9. Juni Heute Morgen wollte der Oberarzt von mir wissen, ob ich privat krankenversichert bin. Das weiß ich leider gar nicht. Mit dieser Frage habe ich mich seit Jahrzehnten nicht beschäftigt. Wenn ich nun überlege, kann ich mich allerdings nicht erinnern, an meinen freien Tagen jemals zu einem Arzt gegangen zu sein. Meines Wissens kam unser Hausarzt immer in mein Büro. Insofern kann privat versichert eigentlich nicht richtig sein. Es müsste also immer noch unsere Staatliche Versicherung sein. Margot hat mir das auch noch einmal bestätigt. Soeben hat der Oberarzt mir nun die Nachricht überbracht, dass es bei der Bettenbelegung einen Engpass gibt. Heute Abend bekomme ich einen Zimmergenossen.
10. Juni Das Essen in der Klinik macht mir zu schaffen. Frittierte Teigtaschen und Maiseintopf. Wie soll ich so je wieder zu meinem alten Gewicht finden? Ich habe Margot gebeten, mit der Klinikleitung über den Speiseplan zu sprechen. Es wird doch wohl möglich sein, wenigstens einmal in der Woche einen Broiler mit Kartoffeln und Mettendchen serviert zu bekommen. Auf meinen Auslandsreisen war das in all den Jahren doch auch nie ein Problem. Schwester Isabel würde sich sicher um meinen Wunsch kümmern, wenn sie nur meiner Sprache mächtig wäre. Heute Morgen kam sie mit einem sanften Lächeln herein, um die Bettwäsche auszuwechseln. Ich bin zwar schon wieder etwas bei Kräften, aber von ihr lasse ich mich immer wieder gerne stützen. Als sie mit allem fertig war, hat sie mir ein Glas Wasser eingegossen und mir über den Arm gestreichelt. Kurz danach hat Margot mich besucht. Sie war sauer, weil der neue Pyjama mit Joghurt bekleckert war.
12. Juni Zur Mittagszeit lag pünktlich der Essensplan für die kommende Woche auf meinem Tisch. Ich habe ihn abgezeichnet und mit ein paar Anmerkungen zurückgehen lassen.
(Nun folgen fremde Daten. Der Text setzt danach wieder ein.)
Genes (352): PIAS2, GSTA4, CCNG1, TMEM165, RIGI, PLEKHG3, GEMIN4, BAG1, MAN1A2, PCDHB2, SS18, NAB1, EID2, IRAK1BP1, PRPH2, KMT2C, FCHSD2, TMEM231, ZSWIM7, AK1, DCP2, DENND2D, HLA-DQA1, RPL9, RSRC2, GLRB, PHLDB2, TMX1, CERS2, ASB1, SURF6, STK17B, UBE2D3, MTRF1L, YME1L1, SLC51A, SMAD2, SLC25A32, SUDS3, HLA-A, TNFRSF10A, NDUFS5, SLC15A2, PARP8, LUZP1, ANGPT2, XPO4, BCAS4, GALNTL6, MRTO4, SLC35F5, TMEM98, WDR36, CACYBP, AP5Z1, CHURC1, MLF1, TARS3, OSGEP, GM2A, DIP2A, CHDH, ANKRA2, KCTD16, POLR3G, TSPYL6, ENDOD1, ZNF736, SLFNL1, PLCD3, SARS1, TM4SF18, KLF2, RNF169, MTRR, DNAH11, PDZD8, PSD3, TRAPPC3, TLL1, H4C16, TMPO, RPS12, PJA2, IGFLR1, NKPD1, WDR13, DIP2B, HLA-E, TTC9, MARCHF1, SLFN12, TRIO, DPY30, FAM135A, UGGT1, OLA1, SRGAP1, COL28A1, EPS15, TNFRSF11A, NHERF2, BAG2, DHRS7, CLPB, PCDH7, LNPK, WDR73, RPAP2, SP110, L3HYPDH, RNF150, ZNF483, TMEM33, FPGS, GPR155, PRTFDC1, TBC1D15, LSM8, MDN1, ATIC, PPP2R1B, DCK, CPS1, AVL9, PANX1, CNIH2, SLC2A5, LVRN, WFDC3, MED28, SDHD, PHLDB3, PPP3R1, SNX31, RALB, INSIG2, EIF2A, EIF4E, IFT54, CIMAP3, ZDHHC21, ARHGAP18, RNF41, RPAP3, POT1, SYTL3, TP53RK, PTPN21, NUDT19, LYPD1, EVC, DRC9, ADI1, NDUFV3, USP3, MYO9A, RPL22L1, TMX3, NUP54, MRS2, PDPR, SHMT1, ENPP1, ABLIM1, KCNAB3, SCCPDH, CDK17, RAB3C, ZNF417, NT5DC3, ARF3, ACTR2, MYEF2, CDT1, KBTBD2, RABGEF1, MGP, MBD5, ZNF268, ARPC5, BECN1, SMC2, MIER1, GOPC, TNIP3, ZNF681, CRIPT, NDUFAF5, DNM1, ETNPPL, FAM222A, C9orf78, SLC27A2, MS4A7, SFXN1, ST8SIA1, HACD1, GNAL, MRPS10, SLC2A3, EIF3F, HIF1AN, CEP41, CACUL1, HNRNPDL, METAP1, PAM, CLDN1, USHBP1, MFN1, B3GLCT, ENTPD2, LPCAT2, PTPN18, L3MBTL1, GOLGA8B, IMMP2L, PTGR2, RBM11, SACM1L, NCAPD2, POLR1A, XPR1, GSTO1, ZNF732, QRSL1, GPD2, PGRMC1, AHNAK2, WDR33, LGI2, CAV1, NREP, GNS, B4GALT1, PTER, NFS1, CCDC88A, GCFC2, ROCK2, GK5, SPIN2B, HINFP, S100A14, FAM229B, SPATA2L, ERMAP, LPCAT1, MRPS18C, PREX2, WDR41, BLOC1S2, ANKRD50, SNAPC3, TRIM4, NMRK1, LRRK1, SRD5A1, CHKA, MRNIP, ESF1, DENND4B, VWDE, MOCS2, CEP43, WASF2, DHTKD1, ANKRD42, SELENOI, ARMC1, MARCHF8, MKKS, MTF2, IFT38, TFB2M, CDK3, UTP4, LTBP2, DEK, ESYT2, POLI, HIPK3, RHOJ, RBM45, ADAM22, AMFR, SLC35E3, ZNF616, ATXN3, PPT1, NARS2, UBAP2, EIF2AK1, SDR42E1, OTUB2, SPTLC1, ISG20L2, MAN2A2, AIG1, CERS4, TBXA2R, RIOX2, NFKBIE, ZNF737, PPM1K, ATP8B1, EPSTI1, ELL3, KTN1, PRR11, ACACB, ALDH6A1, CCNJ, ACO1, ACSBG1, MT1M, S1PR3, P4HA1, CDC42SE1, NOA1, EXOC4, ZNF93, KNTC1, DRAM1, OPTN, DUSP3, ZFP14, ZNF529, GIMAP1, SUGT1, H2AZ2, THBS2, PRCP, CASD1, DFFB, OR51E1, THAP3, ENOSF1, MMP7, TRIP6, ACOT2, KIAA0753, ZRANB2, DMXL1, IRF5, TOR1AIP2, NDUFS1, HEATR1, TMEM161A, TXNRD2, CACNA1E
Column: pgen.1008977.s009.xlsx-Thyroid-Gene_ID
Caption: 5% with a pA-QTL in at least one tissue (see examples in Fig 2B–2D; **S3 Table**)  PAS pA-QTLs and their association with eQTLs and GWAS SNPs.(XLSX)  Click here for additional data file

Genes (353): MYEF2, TRAPPC3, TBC1D15, ATXN3, NT5DC3, AVL9, SELENOI, HLA-A, ESF1, SMAD2, TRIP6, TNFRSF11A, PCDHB2, MIER1, SYTL3, WFDC3, ZNF529, IMMP2L, AK1, BCAS4, DRAM1, CDT1, CACNA1E, EIF4E, SOD2, ENTPD2, OSGEP, RBM11, AMFR, TNIP3, ESYT2, SFXN1, MRPS10, RNF150, H2AZ2, SLFNL1, GPR155, MTF2, HINFP, KMT2C, CHURC1, PLEKHG3, FAM135A, IGFLR1, NFKBIE, METAP1, CPS1, LVRN, SLC2A3, XPO4, SACM1L, NHERF2, HLA-E, ZNF417, ENDOD1, SLC35E3, EXOC4, MRPS18C, ARHGAP18, NDUFAF5, ENPP1, RBM45, GSTO1, TNFRSF10A, S1PR3, LNPK, ATIC, ISG20L2, ZNF93, GNAL, CCNG1, POLR1A, UGGT1, DFFB, NOA1, LRRK1, RIGI, MMP7, ROCK2, IFT54, SURF6, MOCS2, NDUFS5, ST8SIA1, PSD3, NCAPD2, TMEM98, PHLDB2, MFN1, TMEM165, USP3, PRTFDC1, DMXL1, RAB3C, NDUFV3, SUGT1, PPT1, HACD1, ANKRA2, ARPC5, HIPK3, EPSTI1, PJA2, HEATR1, GCFC2, DRC9, PDZD8, GOPC, TRIM4, VWDE, TMX3, OLA1, LPCAT1, L3HYPDH, CDC42SE1, FAM229B, TOR1AIP2, ALDH6A1, PANX1, GPD2, BAG2, RPAP3, LUZP1, ZNF737, ZRANB2, RALB, PHLDB3, CASD1, DHTKD1, SRGAP1, MGP, PPP2R1B, CRIPT, LSM8, CCNJ, CAV1, NREP, OR51E1, WASF2, RHOJ, SLC27A2, EPS15, ZSWIM7, GALNTL6, EIF3F, GM2A, PAM, CEP41, LPCAT2, ACO1, NFS1, RPL22L1, LGI2, MAN2A2, ZNF268, HIF1AN, DIP2A, ZNF483, L3MBTL1, MARCHF1, CHKA, RPAP2, CHDH, TARS3, UTP4, GLRB, GIMAP1, POLR3G, SLC35F5, BECN1, ANKRD42, EVC, PDPR, MLF1, RNF169, MED28, CEP43, SPATA2L, DCP2, PTGR2, SNX31, SS18, S100A14, FCHSD2, SLC51A, GNS, TTC9, ETNPPL, MTRF1L, PIAS2, TRIO, QRSL1, WDR33, SHMT1, H4C16, OTUB2, FAM222A, ASB1, WDR36, CNIH2, MRTO4, DEK, SLFN12, PRR11, SP110, WDR73, RIOX2, CACUL1, TMX1, ATP8B1, ZNF117, INSIG2, WDR13, PARP8, DENND2D, KTN1, KCNAB3, USHBP1, PPP3R1, SDHD, IRAK1BP1, ELL3, C9orf78, PRCP, DUSP3, CCDC88A, SMC2, TMPO, GK5, TMEM231, CERS2, TLL1, CLPB, NUP54, ZNF732, ACSBG1, KNTC1, PTPN18, ANGPT2, ANKRD50, DHRS7, DIP2B, WDR41, SPTLC1, CDK17, HNRNPDL, LTBP2, P4HA1, SLC25A32, KBTBD2, NDUFS1, PREX2, NARS2, TMEM33, XPR1, ZFP14, UBE2D3, EIF2AK1, OPTN, AP5Z1, MT1M, CERS4, KIAA0753, EID2, MRNIP, ENOSF1, RPL9, NAB1, TFB2M, THAP3, ZNF736, MARCHF8, YME1L1, ACTR2, KCTD16, RNF41, KLF2, MKKS, SRD5A1, PCDH7, MTRR, RSRC2, TM4SF18, TSPYL6, MRS2, GOLGA8B, NKPD1, TBXA2R, TP53RK, SPIN2B, IFT38, MBD5, SDR42E1, NUDT19, B4GALT1, POT1, BAG1, ZDHHC21, ADI1, FPGS, DNM1, ABLIM1, SCCPDH, STK17B, NMRK1, TXNRD2, PRPH2, PTER, ACOT2, TMEM161A, SUDS3, LYPD1, PPM1K, ERMAP, AHNAK2, RPS12, ARF3, CACYBP, MDN1, DNAH11, MYO9A, COL28A1, SLC15A2, THBS2, DENND4B, EIF2A, AIG1, PTPN21, CLDN1, GEMIN4, SNAPC3, UBAP2, PLCD3, POLI, ADAM22, B3GLCT, MS4A7, DPY30, BLOC1S2, MAN1A2, SLC2A5, ZNF681, GSTA4, CDK3, PGRMC1, RABGEF1, ZNF616, ARMC1, CIMAP3, DCK, ACACB, IRF5, HLA-DQA1
Column: pgen.1008977.s009.xlsx-Thyroid-Gene_Symbol
Caption: 5% with a pA-QTL in at least one tissue (see examples in Fig 2B–2D; **S3 Table**)  PAS pA-QTLs and their association with eQTLs and GWAS SNPs.(XLSX)  Click here for additional data file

13. Juni Einer der wenigen Vorteile an meiner Situation ist die Tatsache, dass ich nun endlich Zeit finde, die westdeutschen Zeitungen ausgiebig zu studieren und auszuwerten. Früher hat Frau Kelm1 mir das Wichtigste ausgeschnitten und praktisch zu einer neuen Zeitung zusammengeklebt. Die war natürlich dünner, und ich konnte weder in Ruhe die Sportseiten lesen oder ein Kreuzworträtsel lösen, noch hatte ich Gelegenheit, einen Blick auf die Panorama-Seite zu werfen, für die ich erst in den letzten Monaten eine stetig wachsende Begeisterung entwickelt habe. Hier im Krankenhaus unterhalten sie einen sogenannten Lesezirkel, und heute sind die ersten deutschen Ausgaben vom April angekommen. Zum ersten Mal habe ich nun zum Beispiel die Illustrierte Focus gelesen. Meinem ersten Gefühl nach spielen Fakten in diesem Heft keine allzu große Rolle. Ich bin der Meinung, da könnten sie etwas mehr an die Leser denken. Mit vielen Namen bin ich überhaupt nicht vertraut. So ist vor kurzem ein gewisser Kurt Cobain gestorben. Die Titelseiten sind voll davon. Bzw. waren es im April. Auf einem Foto hat der junge Mann ein bisschen Ähnlichkeit mit Hildegard Grützmann, die sich in Wandlitz lange um unsere Wäsche gekümmert hat. Aber die ist auch schon vor etlichen Jahren gestorben.
14. Juni Margot kam, um die schmutzige Wäsche abzuholen. Das Lila in ihren Haaren ist nun beinahe vollständig herausgewachsen. Ich frage mich, ob wir hier in Chile so ohne weiteres an die erprobten Produkte aus unserem VEB Kosmetik-Kombinat Berlin kommen werden. Ich hoffe es sehr, denn derzeit erinnert mich meine Frau leider immer mehr an meine Schwiegermutter.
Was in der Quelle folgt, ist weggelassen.